------ Exercise inputs ------

MNXR196956: reaction in the MetaNetX namespace

Reaction: (2R,6Z)-2-hydroxy-6-(hydroxymethylidene)-2,5-dimethylcyclohex-4-ene-1,3-dione (MNXM1368553) + 2-oxoglutarate (MNXM1368744) + O2 (MNXM735438) = 4,7-dihydroxy-2-methyl-5-oxocyclohepta-1,3,6-triene-1-carbaldehyde (MNXM1368605) + CO2 (MNXM13) + H(+) (MNXM1) + succinate (MNXM25) + H2O (WATER)
Mass and charge balanced.

The same reaction in each source database:
- ModelSEED rxn42631: O2 + 2-Oxoglutarate + (2R,6Z)-2-hydroxy-6-(hydroxymethylidene)-2,5-dimethylcyclohex-4-ene-1,3-dione = H2O + CO2 + Succinate + 4,7-dihydroxy-2-methyl-5-oxocyclohepta-1,3,6-triene-1-carbaldehyde
Nitrogen metabolism

Organism: Toxoplasma gondii ME49
Source: Library of Apicomplexan Metabolic Pathways (LAMP)

The nitrogen metabolism pathway is a metabolic capability that is same in Toxoplasma gondii and Plasmodium falciparum. This shows the utilisation of nitrate and nitrite from host as source of nitrogen and the de novo synthesis of non essential amino acids glutamate and glutamine from it. The nitrate and nitrite transporters present in the genome are also given in the table below.

Sources and fates of metabolites:
- substrate Nitrate, from Host
- product Carbamoylphosphate, used in Pyrimidine metabolism
- substrate Nitrite, from Host
- product L-Glutamine, used in Glutamate metabolism
- substrate 2-oxoglutarate, from Pyruvate metabolism, Tricarboxylic acid (TCA) cycle
- product L-Glutamate, used in Glutamate metabolism

Enzymes:
- Glutamate dehydrogenase; EC Number: 1.4.1.2; Gene id: TGME49_249390; Protein localisation: Mitochondrion; Localisation data source: Previous publication
- Glutamate dehydrogenase; EC Number: 1.4.1.4; Gene id: TGME49_293180; Protein localisation: Cytosol; Localisation data source: Previous publication
- Nitrate reductase; EC Number: 1.7.1.3; Gene id: TGME49_262910; Protein localisation: Cytosol; Localisation data source: Previous publication
- Nitrite reductase; EC Number: 1.7.1.4; Gene id: TGME49_207620; Protein localisation: Plasma membrane; Localisation data source: Previous publication
- Glutamate-ammonia ligase; EC Number: 6.3.1.2; Gene id: TGME49_273490; Protein localisation: Cytosol; Localisation data source: Previous publication
- Carbamoyl-phosphate synthase; EC Number: 6.3.4.16; Gene id: TGME49_215260; Protein localisation: Cytosol; Localisation data source: Previous publication
- Nitrite transporter; EC Number: none; Gene id: TGME49_209800; Protein localisation: Plasma membrane; Localisation data source: Previous publication; GO annotation
- Nitrite transporter; EC Number: none; Gene id: TGME49_229170; Protein localisation: Membrane; Localisation data source: GO annotation
- Nitrite transporter; EC Number: none; Gene id: TGME49_292110; Protein localisation: Membrane; Localisation data source: GO annotation
- Nitrate transporter; EC Number: none; Gene id: TGME49_305770
- fadD-sroD (promoter fadDp, sigma70): fadD, long-chain-fatty-acid—CoA ligase; sroD
    activator; weak evidence (gene expression analysis). PMID 10652104
- ftsK (promoter ftsKp1, sigma70): ftsK, cell division DNA translocase FtsK
    activator; weak evidence (gene expression analysis). PMID 10931298
- crp (promoter crpp2): crp, DNA-binding transcriptional dual regulator CRP
    repressor; weak evidence (inferred from expression pattern). PMID 10966109
- rmf (promoter rmfp): rmf, ribosome modulation factor
    activator; weak evidence (inferred from expression pattern). PMID 11532026
- uspC: uspC, universal stress protein C
    activator; weak evidence (inferred from expression pattern). PMID 11849540
- yiiS-uspD (promoter yiiSp, sigma24): yiiS, DUF406 domain-containing protein YiiS; uspD, universal stress protein D
    activator; weak evidence (inferred from expression pattern). PMID 11849540
- uspE (promoter uspEp): uspE, universal stress protein E
    activator; weak evidence (inferred from expression pattern). PMID 11849540
- argH: argH, argininosuccinate lyase
    activator; weak evidence (inferred from expression pattern). PMID 15133107
- qorA (promoter qorAp): qorA, putative quinone oxidoreductase 1
    activator; weak evidence (inferred from expression pattern). PMID 12123445, 18430135
- thrU-tyrU-glyT-thrT-tufB (promoter thrUp, sigma70): thrU, tRNA-Thr(UGU); tyrU, tRNA-Tyr(GUA); glyT, tRNA-Gly(UCC); thrT, tRNA-Thr(GGU); tufB, translation elongation factor Tu 2
    repressor; weak evidence (inferred from expression pattern; inferred from mutant phenotype). PMID 2990906
- sgrR-sroA-thiBPQ (promoter sgrRp, sigma70): sgrR, DNA-binding transcriptional dual regulator SgrR; sroA, small RNA SroA; thiB, thiamine ABC transporter periplasmic binding protein; thiP, thiamine ABC transporter membrane subunit; thiQ, thiamine ABC transporter ATP binding subunit
    activator; weak evidence (gene expression analysis). PMID 28986375
- uspB (promoter uspBp, sigma38): uspB, universal stress protein B
    activator; weak evidence (gene expression analysis). PMID 10747855
- fadL (promoter fadLp, sigma38): fadL, long-chain fatty acid outer membrane channel / bacteriophage T2 receptor
    activator; weak evidence (gene expression analysis). PMID 10747855
- rpsO-pnp (promoter rpsOp): rpsO, 30S ribosomal subunit protein S15; pnp, polynucleotide phosphorylase
    repressor; weak evidence (gene expression analysis). PMID 18430135
- rpmH-rnpA: rpmH, 50S ribosomal subunit protein L34; rnpA, RNase P protein component
    repressor; weak evidence (gene expression analysis). PMID 18430135
- rpsF-priB-rpsR-rplI: rpsF, 30S ribosomal subunit protein S6; priB, primosomal replication protein N; rpsR, 30S ribosomal subunit protein S18; rplI, 50S ribosomal subunit protein L9
    repressor; weak evidence (gene expression analysis). PMID 18430135
- rpmE (promoter rpmEp2, sigma32): rpmE, 50S ribosomal subunit protein L31
    repressor; weak evidence (gene expression analysis). PMID 18430135
- prfB-lysS: prfB, peptide chain release factor RF2; lysS, lysine—tRNA ligase
    repressor; weak evidence (gene expression analysis). PMID 18430135
- pth-ychF: pth, peptidyl-tRNA hydrolase; ychF, redox-responsive ATPase YchF
    repressor; weak evidence (gene expression analysis). PMID 18430135
- frr (promoter frrp, sigma70): frr, ribosome-recycling factor
    repressor; weak evidence (gene expression analysis). PMID 18430135
- argS (promoter argSp, sigma70): argS, arginine—tRNA ligase
    repressor; weak evidence (gene expression analysis). PMID 18430135
- tgt-yajC: tgt, tRNA-guanine transglycosylase; yajC, Sec translocon accessory complex subunit YajC
    repressor; weak evidence (gene expression analysis). PMID 18430135
Reaction: mandelamide hydrolase
KEGG reaction R05783

[Equation]
(R)-Mandelamide + H2O <=> (R)-Mandelate + Ammonia

[Compounds]
  H2O (C00001, H2O)
  Ammonia (C00014, NH3)
  (R)-Mandelate (C01983, C8H8O3)
  (R)-Mandelamide (C07301, C8H9NO2)

[Substrate-product pairs]
  (R)-Mandelate / (R)-Mandelamide (RC00358)

[Pathways]
  Aminobenzoate degradation (map00627)
  Microbial metabolism in diverse environments (map01120)

[Enzymes]
  mandelamide amidase (EC 3.5.1.86)

[Orthologs]
  mandelamide amidase (mdlY, K18541)

[Cross-references]
  RHEA: 22879
Diphenhydramine
Danio rerio, Comparative Toxicogenomics Database, MeSH D004155

Interactions in context:
- Diphenhydramine binds to and affects the activity of HRH1 protein (PMID 17496723)
- Diphenhydramine binds to and results in decreased activity of KCNH2 protein (PMID 14678746)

------

▶ Task instructions:
Nothing but the lines from the one containing "(R)-Mandelamide (C07301, C8H9NO2)" through the end of the entries belongs in the answer; repeat them exactly.

▶ Expected answer:
  (R)-Mandelamide (C07301, C8H9NO2)

[Substrate-product pairs]
  (R)-Mandelate / (R)-Mandelamide (RC00358)

[Pathways]
  Aminobenzoate degradation (map00627)
  Microbial metabolism in diverse environments (map01120)

[Enzymes]
  mandelamide amidase (EC 3.5.1.86)

[Orthologs]
  mandelamide amidase (mdlY, K18541)

[Cross-references]
  RHEA: 22879
Diphenhydramine
Danio rerio, Comparative Toxicogenomics Database, MeSH D004155

Interactions in context:
- Diphenhydramine binds to and affects the activity of HRH1 protein (PMID 17496723)
- Diphenhydramine binds to and results in decreased activity of KCNH2 protein (PMID 14678746)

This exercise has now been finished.